Something struck her forehead, as if in rebuke. She heard a murmur of startled voices at a distance, witnesses to her folly.

She cried in protest: No! It was not her fault, something had happened to the steering wheel.

The front wheels of her car were in the ditch, the rear of the car remained on the roadway. The windshield had seemed to fly back toward her, striking her forehead. She was sobbing with frustration, dismay. What had happened to the steering wheel? And the brakes—useless.

Much effort was required for Abigail to extricate herself from the tilting car. Pushing the driver’s door open, climbing out into the road, panting. Her heartbeat was erratic, like her breath. She’d been so taken by surprise! Her balance had been affected, she walked as if on the listing deck of a boat.

A vehicle approached, she waved frantically for it to stop but the driver seemed not to see her, continuing past without slackening his speed.
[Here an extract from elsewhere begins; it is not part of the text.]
Genes (673): ABCC4, ABCD1, ABCG4, ACHE, ACKR3, ACOX3, ACOXL, ACSM4, ACSS3, ACTN3, ADA, ADAM19, ADAMTS8, ADAMTSL5, ADGRB1, ADM2, ADPRH, ADRA2C, AFF1, AIDA, AJAP1, AKAP19, AKIP1, AKR1B1, ALAD, ALDH1A3, ALG1L2, ALKBH7, AMMECR1, ANKDD1A, ANKRD6, APC, APCDD1L, APLP2, APOBEC3D, APOBEC3F, APOBEC3G, APOC1, APOE, APOL3, ARHGAP40, ARHGAP42, ARHGDIG, ARHGEF2, ARHGEF4, ARL4D, ARL8A, ARMC7, ARRB1, ARSL, ASB5, ASH2L, ASPG, ATL2, ATP23, ATPAF2, AVEN, AXIN2, B3GNT2, B3GNT4, B4GALT4, BACC1, BATF3, BBC3, BCAR3, BCAT1, BCL7C, BDH1, BDKRB2, BEX3, BHLHE22, BMP2, BNIP3, BOK, BST2, C1QTNF12, C1QTNF4, C8orf58, C9orf40, CA2, CA5B, CABS1, CACNA1I, CALCR, CALR, CAMKK2, CAPN12, CASTOR1, CAVIN3, CCDC3, CCDC81, CCDC90B, CCKBR, CCL2, CCNG1, CD177, CD300E, CD48, CD70, CDA, CDH20, CDK2AP2, CDK6, CDRT4, CELF2, CEP192, CER1, CERS4, CFLAR, CGNL1, CHCHD10, CHFR, CHRM4, CHRNB4, CHRNE, CLDN11, CLIP2, CLMP, CLN8, CLVS2, CNDP2, CNGA4, CNIH3, CNNM4, CNTNAP2, COL13A1, COL23A1, COL4A1, COL5A1, COL5A2, COL6A1, COL6A2, COL9A3, COLEC12, COX7A1, CPZ, CRIP1, CRIPTO, CRLF1, CTSC, CTSF, CTSV, CWC27, CXCR4, CYB5R2, CYP11A1, CYP26A1, CYP27A1, DAB1, DACT2, DBI, DBNDD2, DCLK3, DCPH1, DDIT4, DDX31, DDX59, DEPDC7, DHCR24, DIO3, DISC1, DKK4, DLC1, DMKN, DTWD2, DUSP4, EBF3, EDA, EGF, EHD2, EHD3, EHHADH, EID3, ELK3, ELOVL2, ENTREP1, EOGT, EOMES, EPHA2, ERBB4, ETV3, EYA2, FA2H, FAM124A, FAM24B, FAM78A, FAM89A, FANCL, FAR2, FBLN5, FBXO10, FBXO34, FERMT2, FES, FGF13, FGF17, FGF8, FGFBP3, FHOD1, FLVCR1, FLVCR2, FMN2, FOXH1, FOXI1, FREM1, FSCN1, FST, FUOM, FUT8, FZD5, FZD7, FZD8, GABARAPL1, GADD45B, GAL, GALNT10, GALNT17, GAS2L1, GAS7, GATA6, GATM, GBGT1, GCSH, GDNF, GDPD1, GEMIN5, GFM2, GID4, GIPC3, GJA1, GJA4, GLIPR2, GLRX, GLT1D1, GM2A, GMPR, GNAL, GPATCH11, GPC4, GPR151, GPR37, GPR39, GPR78, GPSM2, GRB10, GREB1, GREM2, GRIK3, GRM2, GRP, GSC, GSTO1, HAS2, HDAC5, HDGF, HEBP2, HECW1, HERC5, HIGD1A, HOMER2, HS6ST1, HSP90B1, HSPA5, HSPB1, ICOSLG, IDH1, IER3, IFITM1, IFITM3, IGFBPL1, IL17RA, IL17RD, IL18R1, INF2, INPP4A, ITGA5, ITGA9, ITGB5, ITPKB, JAKMIP1, JCAD, KCNE3, KCNF1, KCNG1, KCNH5, KCNK1, KCNK12, KCNK6, KCNQ2, KCP, KIAA0040, KIF26A, KIT, KLC3, KLF7, KLF8, L1CAM, L3HYPDH, LAMP3, LAPTM4B, LDHA, LEFTY1, LEFTY2, LENG9, LGALS12, LGR5, LHFPL2, LHX1, LIX1L, LMNTD1, LNP1, LONRF1, LOX, LRATD2, LRIG1, LRIG3, LRRC2, LRRC3, LTC4S, LY6E, LY6G6D, LYNX1, LYPD2, LZTS1, MAMDC2, MANEA, MANF, MAP2K1, MAP4K2, MAPK7, MARCHF11, MARCHF3, MATN3, MCCC1, MCF2L2, ME2, MERTK, MFAP3L, MFAP4, MGMT, MGST2, MID1IP1, MIIP, MIMS1, MIXL1, MKRN1, MLYCD, MME, MOBP, MRC2, MRPL22, MRPL28, MRPL32, MRPL41, MRPS6, MSH6, MSMB, MSN, MVB12A, MXRA5, MYADM, MYCL, MYCT1, MYO10, MYOCD, MYORG, MZT2A, NALF2, NAMPT, NANP, NAPRT, NATD1, NBL1, NCR1, NFATC1, NFKBIA, NHERF1, NLRP9, NME2, NME4, NMRK1, NMU, NODAL, NOTUM, NPR1, NPR2, NR0B1, NRP2, NRTN, NTAN1, NTF4, NTN1, NTN4, NUDT10, NUDT4, NUDT8, NXN, ODAD2, OPLAH, OPRL1, OR52A1, OTX2, OVCH2, OXTR, P3H2, PACSIN1, PCDH10, PCP4L1, PDE10A, PDHB, PDIA2, PDIA4, PDIA5, PDLIM2, PDZRN4, PELI1, PFKL, PGM1, PHACTR2, PHETA2, PIK3CB, PIK3R5, PIP5K1B, PITX2, PKM, PKN3, PLAAT5, PLCD1, PLCE1, PLCG2, PLPP1, PLPP2, PLPP4, PLPP7, PLRG1, PLSCR1, PLXNA2, PLXNA4, PMM2, PNPLA3, POLD4, POMC, PORCN, PPFIA1, PPFIBP1, PPM1K, PPP1R16B, PPP1R3B, PRAG1, PRDM1, PRDX5, PREX1, PRIMA1, PRKCH, PRKCQ, PRKD3, PRKX, PROKR1, PRR5, PRX, PSMD9, PSME4, PTGDS, PTGR1, RAB17, RAB20, RAB32, RAB37, RADIL, RALBP1, RAP2A, RAP2B, RASGRP1, RASSF3, RASSF8, RBM24, RBMS1, RBP5, REPS2, RFESD, RGMA, RGS16, RGS19, RGS8, RHOBTB3, RHOF, RHPN2, RIGI, RNF125, RNF152, RNF19A, RNF215, RNF8, ROR2, RPRM, RRAS, RRP9, RSPO4, RUSC1, RYR2, S100A13, S1PR3, SACM1L, SALL4, SAMD3, SCT, SDF2L1, SEMA3E, SEMA3F, SEMA5A, SEMA5B, SEMA6D, SERHL2, SERINC3, SERPINB9, SERPINE2, SFRP1, SH3BGR, SH3RF1, SHB, SHISA2, SHISA3, SHISA6, SHISA9, SHISAL2A, SHISAL2B, SHROOM4, SIX3, SLC16A3, SLC16A5, SLC22A15, SLC25A13, SLC26A6, SLC27A3, SLC2A3, SLC35A3, SLC35D4, SLC35F3, SLC35G1, SLC36A1, SLC36A2, SLC38A5, SLC39A8, SLC3A2, SLC5A3, SLC5A9, SLC66A3, SLC6A20, SLC71A2, SLC7A10, SLC7A5, SLC7A6, SLC9A5, SLC9A9, SMG6, SNAI1, SOCS3, SORCS1, SOX10, SOX17, SOX18, SP8, SPARC, SPATA6, SPRED2, SPRY4, SPSB1, SREK1IP1, SSUH2, ST3GAL2, ST6GALNAC2, ST8SIA4, STC1, STIL, SULF2, SUSD3, SYDE1, SYNM, SYT10, TAFA5, TBC1D2, TBCA, TBL2, TCIRG1, TCP11L1, TDRD7, TESC, TFRC, TGFB1, TGIF1, TIMP3, TLCD2, TMEM123, TMEM135, TMEM150C, TMEM185A, TMEM200B, TMEM229A, TMEM266, TMEM267, TMEM41B, TMEM63A, TMEM74, TMEM88, TMEM92, TMSB10, TMTC1, TNC, TNFAIP8, TNFRSF11B, TNFRSF18, TNNC1, TOMM20, TP53I11, TP53TG5, TRABD2A, TRAF5, TRDN, TRIB1, TRIM32, TRIP10, TRMT44, TRPA1, TRPM2, TRPV3, TRPV4, TSKU, TSLIG1, TTC39B, TTC9, TUBB2A, UBAP2, UMODL1, UNC50, UPP1, UQCRC1, UROD, USB1, USP2, USP53, VAMP8, VANGL1, VAV3, VENTX, VIPR2, VLDLR, VRTN, VWF, WARS1, WDR44, WNT3, WTIP, XKR8, XYLT2, YARS1, ZAP70, ZC3HAV1, ZCCHC24, ZDHHC2, ZIC2, ZIC3, ZNF114, ZNF138, ZNF157, ZNF185, ZNF296, ZNF521, ZNF578, ZNF613, ZNF792, ZNF90, ZSWIM4, ZSWIM5
Column: pgen.1011657.s011.xlsx-Differentiation-DefinitiveEndoderm_Xie2013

The vehicle’s windshield shone with reflected sunshine, she could not see the driver’s face.

Calling after in a pleading voice, “No, wait! Please don’t leave me . . . ”

Her handbag had been left in the back seat, and she could not bring herself to climb into the car. Fortunately the ditch was fairly shallow, the front wheels were submerged in less than a foot of water but the water smelled brackish, foul; she did not want to wade into it, still less did she want to grope around where water had begun to seep inside, with a hoarse gurgling sound as of occluded breath.

Peering through the side windows she couldn’t see her handbag; she guessed that it had been flung onto the floor. No, she couldn’t retrieve it, not her cell phone, not her wallet. The key was still in the ignition, she couldn’t bring herself to retrieve that, either.

In the interim, another vehicle had passed, driving imperturbably on despite the sight of Abigail and her car partway in the ditch.

She climbed back onto the roadway, trying to hold herself erect, unswaying. She understood: it was crucial not to give an impression of drunkenness, or injury. (Was her face bleeding? A stranger would not wish to bloody the interior of his car.)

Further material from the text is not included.